• Task instructions:
Where the string "from" appears in a line of the data, show that line.

☆ ☆ ☆ ☆ ☆ ☆ ☆

# tRNA transcription by RNA polymerase III

Organism: Rattus norvegicus
Source: Gene Ontology annotations
Aspect: biological process
Evidence codes: IBA biological aspect of ancestor; ISO sequence orthology

The synthesis of transfer RNA (tRNA) from a DNA template by RNA polymerase III (Pol III), originating at a Pol III promoter.

Genes annotated directly (1):
- Polr3a (RNA polymerase III subunit A): involved in, IBA; ISO

Genes annotated directly: involved in, IBA (5):
- Polr3d (RNA polymerase III subunit D)
- Polr2f (RNA polymerase II, I and III subunit F)
- Polr2e (RNA polymerase II, I and III subunit E)
- Polr2l (RNA polymerase II, I and III subunit L)
- Polr2sl1 (RNA polymerase II, I and III subunit like 1)

Identifier: GO:0042797
Synonyms: tRNA transcription from Pol III promoter; tRNA transcription from RNA polymerase III promoter
Parent terms: is a transcription by RNA polymerase III; is a tRNA transcription
Auditory neuropathy
Homo sapiens, DisGeNET, all sources

UMLS: C1852271
Class: Disease or Syndrome

Score 0.3 or more (1):
DIAPH3

Score 0.1 to 0.3 (3):
AIFM1, OTOF, TWNK

Score below 0.1, mostly text-mined (20):
ATP1A3, GJB2, PJVK, MPZ, OPA1, SPTBN4, TIMM8A, LMX1A, MYO7A, PCDH9, SLC26A4, DFNB27, BHLHE22, TMPRSS3, SLC52A2, SLITRK6, TMEM126A, STRC, DFNA49, OPA8
neurogenic-type arthrogryposis multiplex congenita-2
Caenorhabditis elegans, Alliance of Genome Resources disease annotations

An arthrogryposis multiplex congenita that is characterized by congenital contractures at the elbows and knees, myopathy, absence of muscle spindles, congenital heart disease and spinal motor neuron depletion, and has material basis in autosomal recessive inheritance of homozygous mutation in the endoplasmic reticulum-golgi intermediate compartment protein 1 gene (ERGIC1) on chromosome region 5q35.

Identifier: DOID:0090124
Synonyms: AMC2; AMCN; AMC, neurogenic type; arthrogryposis multiplex congenita neurogenic type; neurogenic arthrogryposis multiplex congenita; neurogenic arthrogryposis multiplex congenita 2
Parent terms: is a arthrogryposis multiplex congenita
Evidence codes: IEA electronic annotation

Associated genes (1):
- ergi-1 (Endoplasmic reticulum-Golgi intermediate compartment protein 1): implicated via orthology, IEA based on ERGIC1 (Hsa)
Organism: Homo sapiens
Source: Probes & Drugs

Targets (5):
- ATM (ATM serine/threonine kinase): biochemical pActivity 7.87; cellular pActivity 7.34
- KCNH2 (potassium voltage-gated channel subfamily H member 2): biochemical pActivity 5.35
- MTOR (mechanistic target of rapamycin kinase): biochemical pActivity 5.54
- PIK3CA (phosphatidylinositol-4,5-bisphosphate 3-kinase catalytic subunit alpha): biochemical pActivity 5.68
- PRKDC (protein kinase, DNA-activated, catalytic subunit): biochemical pActivity 6.19

Compound: AZ31
microRNA set: Benign ependymoma
Species: Homo sapiens
Database: miEAA, MNDR precursor

microRNAs (529):
hsa-let-7a-1, hsa-let-7a-2, hsa-let-7a-3, hsa-let-7b, hsa-let-7c, hsa-let-7d, hsa-let-7e, hsa-let-7f-1, hsa-let-7f-2, hsa-let-7g, hsa-let-7i, hsa-mir-1-1, hsa-mir-1-2, hsa-mir-100, hsa-mir-101-1, hsa-mir-101-2, hsa-mir-103a-1, hsa-mir-103a-2, hsa-mir-103b-1, hsa-mir-103b-2, hsa-mir-105-1, hsa-mir-105-2, hsa-mir-106a, hsa-mir-106b, hsa-mir-107,
hsa-mir-10a, hsa-mir-10b, hsa-mir-1179, hsa-mir-1181, hsa-mir-1183, hsa-mir-1202, hsa-mir-1207, hsa-mir-122, hsa-mir-1224, hsa-mir-1227, hsa-mir-1228, hsa-mir-1229, hsa-mir-1231, hsa-mir-1233-1, hsa-mir-1233-2, hsa-mir-1234, hsa-mir-124-1, hsa-mir-124-2, hsa-mir-124-3, hsa-mir-1245a, hsa-mir-1245b, hsa-mir-1246, hsa-mir-1249, hsa-mir-1256, hsa-mir-1258,
hsa-mir-125a, hsa-mir-125b-1, hsa-mir-125b-2, hsa-mir-126, hsa-mir-1260a, hsa-mir-1266, hsa-mir-127, hsa-mir-1271, hsa-mir-1273c, hsa-mir-1275, hsa-mir-128-1, hsa-mir-128-2, hsa-mir-1285-1, hsa-mir-1285-2, hsa-mir-1286, hsa-mir-129-1, hsa-mir-129-2, hsa-mir-1290, hsa-mir-1293, hsa-mir-1296, hsa-mir-1297, hsa-mir-1299, hsa-mir-1301, hsa-mir-1302-1, hsa-mir-1302-2,
hsa-mir-1302-3, hsa-mir-1302-4, hsa-mir-1302-5, hsa-mir-1302-6, hsa-mir-1302-7, hsa-mir-1302-8, hsa-mir-1303, hsa-mir-1305, hsa-mir-130a, hsa-mir-130b, hsa-mir-132, hsa-mir-1322, hsa-mir-1323, hsa-mir-133a-1, hsa-mir-133a-2, hsa-mir-133b, hsa-mir-134, hsa-mir-135a-1, hsa-mir-135a-2, hsa-mir-135b, hsa-mir-136, hsa-mir-137, hsa-mir-138-1, hsa-mir-138-2, hsa-mir-139,
hsa-mir-140, hsa-mir-141, hsa-mir-142, hsa-mir-143, hsa-mir-144, hsa-mir-145, hsa-mir-1469, hsa-mir-146a, hsa-mir-146b, hsa-mir-1471, hsa-mir-147a, hsa-mir-147b, hsa-mir-148a, hsa-mir-148b, hsa-mir-149, hsa-mir-150, hsa-mir-151a, hsa-mir-151b, hsa-mir-152, hsa-mir-153-1, hsa-mir-153-2, hsa-mir-154, hsa-mir-155, hsa-mir-15a, hsa-mir-15b,
hsa-mir-16-1, hsa-mir-16-2, hsa-mir-17, hsa-mir-181a-1, hsa-mir-181a-2, hsa-mir-181b-1, hsa-mir-181b-2, hsa-mir-181c, hsa-mir-181d, hsa-mir-182, hsa-mir-1827, hsa-mir-183, hsa-mir-184, hsa-mir-185, hsa-mir-186, hsa-mir-187, hsa-mir-188, hsa-mir-18a, hsa-mir-18b, hsa-mir-1909, hsa-mir-190a, hsa-mir-190b, hsa-mir-191, hsa-mir-1915, hsa-mir-192,
hsa-mir-193a, hsa-mir-193b, hsa-mir-194-1, hsa-mir-194-2, hsa-mir-195, hsa-mir-196a-1, hsa-mir-196a-2, hsa-mir-196b, hsa-mir-197, hsa-mir-198, hsa-mir-199a-1, hsa-mir-199a-2, hsa-mir-199b, hsa-mir-19a, hsa-mir-19b-1, hsa-mir-19b-2, hsa-mir-200a, hsa-mir-200b, hsa-mir-200c, hsa-mir-202, hsa-mir-204, hsa-mir-205, hsa-mir-206, hsa-mir-208a, hsa-mir-208b,
hsa-mir-20a, hsa-mir-20b, hsa-mir-21, hsa-mir-210, hsa-mir-211, hsa-mir-2110, hsa-mir-212, hsa-mir-214, hsa-mir-215, hsa-mir-216a, hsa-mir-216b, hsa-mir-217, hsa-mir-218-1, hsa-mir-218-2, hsa-mir-22, hsa-mir-221, hsa-mir-222, hsa-mir-223, hsa-mir-224, hsa-mir-2355, hsa-mir-23a, hsa-mir-23b, hsa-mir-24-1, hsa-mir-24-2, hsa-mir-25,
hsa-mir-26a-1, hsa-mir-26a-2, hsa-mir-26b, hsa-mir-27a, hsa-mir-27b, hsa-mir-28, hsa-mir-2861, hsa-mir-296, hsa-mir-297, hsa-mir-298, hsa-mir-299, hsa-mir-29a, hsa-mir-29b-1, hsa-mir-29b-2, hsa-mir-29c, hsa-mir-300, hsa-mir-301a, hsa-mir-301b, hsa-mir-302a, hsa-mir-302b, hsa-mir-302c, hsa-mir-302d, hsa-mir-302e, hsa-mir-302f, hsa-mir-30a,
hsa-mir-30b, hsa-mir-30c-1, hsa-mir-30c-2, hsa-mir-30d, hsa-mir-30e, hsa-mir-31, hsa-mir-3130-1, hsa-mir-3130-2, hsa-mir-3148, hsa-mir-3151, hsa-mir-3163, hsa-mir-3179-1, hsa-mir-3179-2, hsa-mir-3179-3, hsa-mir-3186, hsa-mir-3196, hsa-mir-32, hsa-mir-320a, hsa-mir-320b-1, hsa-mir-320b-2, hsa-mir-320c-1, hsa-mir-320c-2, hsa-mir-320d-1, hsa-mir-320d-2, hsa-mir-320e,
hsa-mir-323a, hsa-mir-323b, hsa-mir-324, hsa-mir-325, hsa-mir-326, hsa-mir-328, hsa-mir-329-1, hsa-mir-329-2, hsa-mir-330, hsa-mir-331, hsa-mir-335, hsa-mir-337, hsa-mir-338, hsa-mir-339, hsa-mir-33a, hsa-mir-33b, hsa-mir-340, hsa-mir-342, hsa-mir-345, hsa-mir-346, hsa-mir-34a, hsa-mir-34b, hsa-mir-34c, hsa-mir-361, hsa-mir-362,
hsa-mir-363, hsa-mir-365a, hsa-mir-365b, hsa-mir-367, hsa-mir-369, hsa-mir-370, hsa-mir-371a, hsa-mir-372, hsa-mir-373, hsa-mir-374a, hsa-mir-374b, hsa-mir-375, hsa-mir-376a-1, hsa-mir-376a-2, hsa-mir-376b, hsa-mir-376c, hsa-mir-377, hsa-mir-378a, hsa-mir-378b, hsa-mir-378c, hsa-mir-378d-1, hsa-mir-378d-2, hsa-mir-378e, hsa-mir-378f, hsa-mir-378g,
hsa-mir-378h, hsa-mir-378i, hsa-mir-379, hsa-mir-381, hsa-mir-382, hsa-mir-383, hsa-mir-384, hsa-mir-3940, hsa-mir-409, hsa-mir-410, hsa-mir-411, hsa-mir-421, hsa-mir-422a, hsa-mir-423, hsa-mir-424, hsa-mir-425, hsa-mir-4257, hsa-mir-429, hsa-mir-4306, hsa-mir-431, hsa-mir-432, hsa-mir-433, hsa-mir-448, hsa-mir-449a, hsa-mir-449b,
hsa-mir-449c, hsa-mir-450a-1, hsa-mir-450a-2, hsa-mir-450b, hsa-mir-451a, hsa-mir-451b, hsa-mir-452, hsa-mir-454, hsa-mir-455, hsa-mir-483, hsa-mir-484, hsa-mir-485, hsa-mir-487a, hsa-mir-487b, hsa-mir-488, hsa-mir-489, hsa-mir-490, hsa-mir-491, hsa-mir-492, hsa-mir-493, hsa-mir-494, hsa-mir-495, hsa-mir-497, hsa-mir-498, hsa-mir-499a,
hsa-mir-499b, hsa-mir-500a, hsa-mir-500b, hsa-mir-501, hsa-mir-502, hsa-mir-503, hsa-mir-504, hsa-mir-505, hsa-mir-506, hsa-mir-507, hsa-mir-508, hsa-mir-509-1, hsa-mir-509-2, hsa-mir-509-3, hsa-mir-510, hsa-mir-512-1, hsa-mir-512-2, hsa-mir-513a-1, hsa-mir-513a-2, hsa-mir-513b, hsa-mir-513c, hsa-mir-514a-1, hsa-mir-514a-2, hsa-mir-514a-3, hsa-mir-515-1,
hsa-mir-515-2, hsa-mir-516a-1, hsa-mir-516a-2, hsa-mir-516b-1, hsa-mir-516b-2, hsa-mir-517a, hsa-mir-517c, hsa-mir-518a-1, hsa-mir-518a-2, hsa-mir-518b, hsa-mir-518c, hsa-mir-518e, hsa-mir-518f, hsa-mir-519a-1, hsa-mir-519a-2, hsa-mir-519b, hsa-mir-519c, hsa-mir-519d, hsa-mir-519e, hsa-mir-520a, hsa-mir-520b, hsa-mir-520c, hsa-mir-520d, hsa-mir-520e, hsa-mir-520f,
hsa-mir-520g, hsa-mir-520h, hsa-mir-521-1, hsa-mir-521-2, hsa-mir-522, hsa-mir-523, hsa-mir-524, hsa-mir-525, hsa-mir-526a-1, hsa-mir-526a-2, hsa-mir-526b, hsa-mir-527, hsa-mir-532, hsa-mir-539, hsa-mir-542, hsa-mir-544a, hsa-mir-544b, hsa-mir-548a-1, hsa-mir-548a-2, hsa-mir-548a-3, hsa-mir-548b, hsa-mir-548c, hsa-mir-548d-1, hsa-mir-548d-2, hsa-mir-550a-1,
hsa-mir-550a-2, hsa-mir-550a-3, hsa-mir-550b-1, hsa-mir-550b-2, hsa-mir-551a, hsa-mir-552, hsa-mir-557, hsa-mir-561, hsa-mir-564, hsa-mir-567, hsa-mir-569, hsa-mir-570, hsa-mir-571, hsa-mir-572, hsa-mir-574, hsa-mir-575, hsa-mir-577, hsa-mir-583, hsa-mir-584, hsa-mir-590, hsa-mir-591, hsa-mir-592, hsa-mir-593, hsa-mir-595, hsa-mir-596,
hsa-mir-598, hsa-mir-599, hsa-mir-601, hsa-mir-602, hsa-mir-603, hsa-mir-605, hsa-mir-608, hsa-mir-610, hsa-mir-612, hsa-mir-614, hsa-mir-615, hsa-mir-616, hsa-mir-617, hsa-mir-621, hsa-mir-622, hsa-mir-624, hsa-mir-625, hsa-mir-628, hsa-mir-629, hsa-mir-630, hsa-mir-632, hsa-mir-633, hsa-mir-636, hsa-mir-637, hsa-mir-638,
hsa-mir-640, hsa-mir-642a, hsa-mir-642b, hsa-mir-646, hsa-mir-647, hsa-mir-648, hsa-mir-650, hsa-mir-652, hsa-mir-655, hsa-mir-657, hsa-mir-658, hsa-mir-659, hsa-mir-660, hsa-mir-661, hsa-mir-663a, hsa-mir-663b, hsa-mir-668, hsa-mir-671, hsa-mir-675, hsa-mir-7-1, hsa-mir-7-2, hsa-mir-7-3, hsa-mir-708, hsa-mir-711, hsa-mir-718,
hsa-mir-744, hsa-mir-758, hsa-mir-760, hsa-mir-765, hsa-mir-766, hsa-mir-767, hsa-mir-873, hsa-mir-874, hsa-mir-885, hsa-mir-9-1, hsa-mir-9-2, hsa-mir-9-3, hsa-mir-922, hsa-mir-92a-1, hsa-mir-92a-2, hsa-mir-92b, hsa-mir-93, hsa-mir-933, hsa-mir-938, hsa-mir-941-1, hsa-mir-941-3, hsa-mir-941-4, hsa-mir-942, hsa-mir-944, hsa-mir-95,
hsa-mir-96, hsa-mir-98, hsa-mir-99a, hsa-mir-99b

☆ ☆ ☆ ☆ ☆ ☆ ☆

• Expected answer:
The synthesis of transfer RNA (tRNA) from a DNA template by RNA polymerase III (Pol III), originating at a Pol III promoter.
Synonyms: tRNA transcription from Pol III promoter; tRNA transcription from RNA polymerase III promoter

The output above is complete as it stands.